Note also that the relation between RT and set-size in the random condition (equation 3) is not linear. Therefore, a single slope is not a meaningful representation of the underlying process. This is consistent with the experimental curves for the random condition (Fig. 1; Fig. 2 of ref. 1). Other predictions of the model presented here have also recently been confirmed experimentally (Scheier, Khurana and Shimojo, personal communication).
So far, we have only presented the data used by Horowitz and Wolfe to arrive at their conclusion, which includes only correct target-present trials. The rest of their data1 also fail to support the memoryless search hypothesis. The RT x set-size slope for target-absent trials is double the one for target-present trials in the static condition, consistent with search having memory 3. The termination of a target-absent search, and thus RT, is not well-defined in the memoryless scenario. However, we know empirically that in the random condition, a forced memoryless case, RT vs. set-size slopes in target-absent trials are statistically indistinguishable from those in target-present trials1. This is clearly not what is happening in the static case, suggesting search under static conditions is not memoryless. In addition, the difference in RT x set-size slopes between static (50±4 ms/item in experiment 1) and random (24±7 ms/item) conditions in target-absent trials cannot be explained under the memoryless hypothesis; memoryless search would do equally well in static and random conditions. This difference, as well as the differences in absolute RTs and error rates between static and random conditions, suggests that subjects may be using different strategies for random and static trials, even when subjects do not spot the target. This suggests that the random condition may be a poor model to understand the workings of visual search under more natural conditions.
Alex Bäcker
Division of Biology, California Institute of Technology, MC 139-74, Pasadena, CA 91125, USA.
email: alex@caltech.edu
1. Horowitz, T. S. and Wolfe, J. M. Nature 394, 575-577 (1998).
2. Scheier, C., Khurana, B., Itti, L., Koch, C. & Shimojo, S. Vis. Res. Conf. (1999).

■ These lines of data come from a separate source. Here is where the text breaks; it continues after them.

1637505.0 (lanl/friendlyNets): Terpenoid backbone biosynthesis
Organism: Carnobacterium sp. N15.MGS-251
13 reactions and 11 genes.
The model file names no subsystems; reactions are grouped by the subsystem or pathway that their identifiers have in BiGG, VMH, KEGG or MetaCyc.

1. 1-Deoxy-D-xylulose-5-phosphate isomeroreductase (rxn03958_c0), EC 1.1.1.267
   2-C-methyl-D-erythritol4-phosphate + NADP ⇌ 1-deoxy-D-xylulose5-phosphate + NADPH + H+  (cytosol)
   Genes: WP_231726758.1

2. (R)-Mevalonate:NADP+ oxidoreductase (CoA acylating) (rxn01501_c0), EC 1.1.1.34
   2 NADPH + 2 H+ + HMG-CoA → Mevalonic acid + 2 NADP + CoA  (cytosol)
   Genes: WP_058919042.1

3. ATP:(R)-mevalonate 5-phosphotransferase (rxn01607_c0), EC 2.7.1.36
   ATP + Mevalonic acid → 5-phosphomevalonate + ADP + H+  (cytosol)
   Genes: WP_156413277.1

4. ATP:(R)-5-phosphomevalonate phosphotransferase (rxn02322_c0), EC 2.7.4.2
   ATP + H+ + 5-phosphomevalonate → ADP + 5-diphosphomevalonate  (cytosol)
   Genes: WP_058919154.1

5. ATP:(R)-5-diphosphomevalonate carboxy-lyase (adding ATP; isopentenyl-diphosphate-forming) (rxn00829_c0), EC 4.1.1.33
   5-diphosphomevalonate + ATP → ADP + Phosphate + CO2 + Isopentenyldiphosphate  (cytosol)
   Genes: WP_231726790.1

6. Isopentenyl-diphosphate delta3-delta2-isomerase (rxn00830_c0), EC 5.3.3.2
   Isopentenyldiphosphate ⇌ DMAPP  (cytosol)
   Genes: WP_058919155.1

7. Dimethylallyl-diphosphate:isopentenyl-diphosphate (rxn01213_c0), EC 2.5.1.1
   Isopentenyldiphosphate + DMAPP → PPi + H+ + Geranyldiphosphate  (cytosol)

8. Geranyl-diphosphate:isopentenyl-diphosphate geranyltrans-transferase (rxn01466_c0), EC 2.5.1.10
   Geranyldiphosphate + Isopentenyldiphosphate → PPi + H+ + Farnesyldiphosphate  (cytosol)
   Genes: WP_058920115.1

9. (2E,6E)-farnesyl-diphosphate:isopentenyl-diphosphate farnesyltranstransferase (adding 4 isopentenyl units) (rxn16108_c0), EC 2.5.1.30
   4 Isopentenyldiphosphate + Farnesyldiphosphate → 4 PPi + 4 H+ + all-trans-Heptaprenyl diphosphate  (cytosol)
   Genes: WP_058919529.1 or WP_058919528.1

10. (2E,6E)-farnesyl-diphosphate:isopentenyl-diphosphate cistransferase (adding 8 isopentenyl units) (rxn04308_c0), EC 2.5.1.31
   7 Isopentenyldiphosphate + trans,trans,cis-Geranylgeranyl diphosphate → 7 PPi + 7 H+ + Bactoprenyl diphosphate  (cytosol)

11. ATP:4-(Cytidine 5'-diphospho)-2-C-methyl-D-erythritol 2-phosphotransferase (rxn03908_c0), EC 2.7.1.148
   4--cytidine5-diphospho-2-C-methyl-D-erythritol + ATP → ADP + H+ + 2-phospho-4--cytidine5-diphospho-2-C-methyl-D-erythritol  (cytosol)
   Genes: WP_058919655.1

12. 2-Phospho-4-(cytidine 5'-diphospho)-2-C-methyl-D-erythritol CMP-lyase (cyclizing) (rxn03910_c0), EC 4.6.1.12
   2-phospho-4--cytidine5-diphospho-2-C-methyl-D-erythritol ⇌ 2-C-methyl-D-erythritol2-4-cyclodiphosphate + CMP  (cytosol)
   Genes: WP_197409005.1

13. isopentenyl phosphate kinase (rxn20839_c0), EC 2.7.4.-, 2.7.4.26
   ATP + H+ + Isopentenyl phosphate → ADP + Isopentenyldiphosphate  (cytosol)

Genes: WP_231726758.1, WP_058919155.1, WP_058919042.1, WP_197409005.1, WP_058919655.1, WP_231726790.1, WP_156413277.1, WP_058919154.1, WP_058920115.1, WP_058919529.1, WP_058919528.1
De Novo Triacylglycerol Biosynthesis TG(15:0/20:2(11Z,14Z)/18:3(9Z,12Z,15Z)) (SMP0159204)

Organism: Bos taurus
Category: Metabolite Pathway / Metabolic
Propagated by homology from SMP0032656

Reactions among these elements
1. Dihydroxyacetone phosphate + NADH => Glycerol 3-phosphate + NAD; catalysed by Glycerol-3-phosphate dehydrogenase [NAD(+)], cytoplasmic (GPD1)
2. Pentadecanoyl-CoA + Glycerol 3-phosphate => Coenzyme A + LysoPA(15:0/0:0); catalysed by Glycerol-3-phosphate acyltransferase (GNPAT), glycerol-3-phosphate acyltransferase
3. LysoPA(15:0/0:0) + Eicosadienoyl-CoA => Coenzyme A + PA(15:0/20:2(11Z,14Z)); catalysed by 1-Acyl-sn-glycerol-3-phosphate acyltransferase (AGPAT1)
4. PA(15:0/20:2(11Z,14Z)) + Water => DG(15:0/20:2(11Z,14Z)/0:0) + Phosphate; catalysed by Phosphatidate phosphatase
5. DG(15:0/20:2(11Z,14Z)/0:0) + α-Linolenoyl-CoA => TG(15:0/20:2(11Z,14Z)/18:3(9Z,12Z,15Z)) + Coenzyme A; catalysed by Diacylglycerol O-acyltransferase

Proteins
Glycerol-3-phosphate dehydrogenase [NAD(+)], cytoplasmic (GPD1, Q5EA88)

Metabolites
Coenzyme A; DG(15:0/20:2(11Z,14Z)/0:0); Dihydroxyacetone phosphate; Eicosadienoyl-CoA; Glycerol 3-phosphate; Hydrogen Ion; LysoPA(15:0/0:0); NAD; NADH; PA(15:0/20:2(11Z,14Z)); Pentadecanoyl-CoA; Phosphate; TG(15:0/20:2(11Z,14Z)/18:3(9Z,12Z,15Z)); Water; α-Linolenoyl-CoA

Description
A triglyceride (TG, triacylglycerol, TAG, or triacylglyceride) is an ester derived from glycerol and three fatty acids. Triglycerides are the main constituents of body fat in humans and other animals, as well as vegetable fat. They are also present in the blood to enable the bidirectional transference of adipose fat and blood glucose from the liver, and are a major component of human skin oils. (Wikipedia) De novo biosynthesis of triglycerides is also known as the phosphatidic acid pathway, and it is mainly associated with the liver and adipose tissue. All membrane-localized enzymes are coloured dark green in the image. First, dihydroxyacetone phosphate (or glycerone phosphate) from glycolysis is used by the cytosolic enzyme glycerol-3-phosphate dehydrogenase [NAD(+)] to synthesize sn-glycerol 3-phosphate. Second, the mitochondrial outer membrane enzyme glycerol-3-phosphate acyltransferase esterifies an acyl-group to the sn-1 position of sn-glycerol 3-phosphate to form 1-acyl-sn-glycerol 3-phosphate (lysophosphatidic acid or LPA). The next three steps are localized to the endoplasmic reticulum membrane. The enzyme 1-acyl-sn-glycerol-3-phosphate acyltransferase converts LPA into phosphatidic acid (1,2-diacyl-sn-glycerol 3-phosphate) by esterifying an acyl-group to the sn-2 position of the glycerol backbone. Next, magnesium-dependent phosphatidate phosphatase catalyzes the conversion of phosphatidic acid into diacylglycerol. Last, the enzyme diacylglycerol O-acyltransferase synthesizes triacylglycerol from diacylglycerol and a fatty acyl-CoA.

References
PMID 16305752, PMID 16276094, PMID 11860120, PMID 19393038, PMID 11827942, PMID 12077321
Valine, leucine and isoleucine biosynthesis
1. L-Isoleucine:NAD+ oxidoreductase(deaminating), EC 1.4.1.9
   H2O + NAD + L-Isoleucine -> NADH + NH3 + H+ + 3MOP  (cytosol)
AGORA2 Acinetobacter baumannii NIPH 410: Nitrogen metabolism
Organism: Acinetobacter baumannii NIPH 410
3 reactions and 2 genes.

reaction | equation | compartment | EC | gene rule | PMID
NTRARx: nitrate reductase NADH | proton + Nicotinamide adenine dinucleotide - reduced + Nitrate → Water + Nicotinamide adenine dinucleotide + Nitrite | cytosol | 1.7.1.1 | 1217634.3.1661_37.peg | -
NTRARy: nitrate reductase NADPH | proton + Nicotinamide adenine dinucleotide phosphate - reduced + Nitrate → Water + Nicotinamide adenine dinucleotide phosphate + Nitrite | cytosol | 1.7.1.3 | 1217634.3.1661_37.peg | -
UGLYCH: Ureidoglycolate hydrolase | Water + 2 proton + (-)-Ureidoglycolate → Carbon dioxide + glyoxylate + 2 Ammonium | cytosol | 3.5.3.19 | F910_RS06180 | -

Genes: 1217634.3.1661_37.peg, F910_RS06180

3. Treisman, A. & Gelade, G. Cogn. Psychol. 12, 97-136 (1980).
Figure 1 - Bäcker, A.
Figure 1 (postscript file) Predictions of the model for the memory-driven scenario account for experimental reaction times. Mean correct target-present reaction times (RTs) plotted against set size for the random (circles) and static (squares) conditions from experiment 1 in ref. 1 (open symbols, black dashed lines) and prediction (filled symbols, solid red lines) derived from the model assuming that visual search has memory.